Mary Banning’s Mushrooms

Coming soon from Princeton University Press!

“Fungi are considered vegetable outcasts. Like beggars by the wayside dressed in gay attire, they ask for attention but claim none.”

—Mary E. Banning

Mary Banning was one of the first North American mycologists. She was born in 1822 in Maryland. She was of European descent, and she was the youngest of many children. She lived at a time where women were decidedly second class citizens, had very limited access to formal education, and were expected to live entirely domestic lives. Though she was born into wealth, the death of her father in young adulthood left her family financially precarious. And when her mother and sisters became ill, she became their primary caregiver. So it was in between these domestic obligations, while hemmed in by social expectations and biases detrimental to women, that Mary Banning pursued her true calling: mycology.

Over the course of many decades, Mary spent untold hours exploring the forests and fields of Maryland. She meticulously documented all of the fungi should find.

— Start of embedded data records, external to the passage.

# Cell wall organisation > pectin > homogalacturonan > biosynthesis > methyltransferase (CGR)

Organism: Saccharum spontaneum
Source: MapMan bin assignment (PLAZA 5.0)

Genes assigned to this bin (4):
- Sspon.03G0016080-1A
- Sspon.03G0016080-2B
- Sspon.03G0016080-3C
- Sspon.03G0016080-4D

Identifier: 21.3.1.1.3
Parent terms: is a Cell wall organisation > pectin > homogalacturonan > biosynthesis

She saved her money to pay for carriages to difficult to reach places, for some equipment, a microscope, and for the art supplies she used to render her subjects in exquisite watercolor. She produced impeccable, detailed, and almost poetic morphological descriptions of the fungi she encountered. She was also a fantastic writer, and she penned a number of charming, lucid tales of her adventures, trials, and tribulations, and greatest joys. She compiled these paintings, scientific descriptions, and narratives into a manuscript that she titled, Fungi of Maryland. On account of her gender, however, Banning’s work and talent went under appreciated in her lifetime, and her name was lost to obscurity for almost a century.
Because fungi disregarded by most formal institutions, it was often women who took up their study. Outcast organisms studied by outcast people.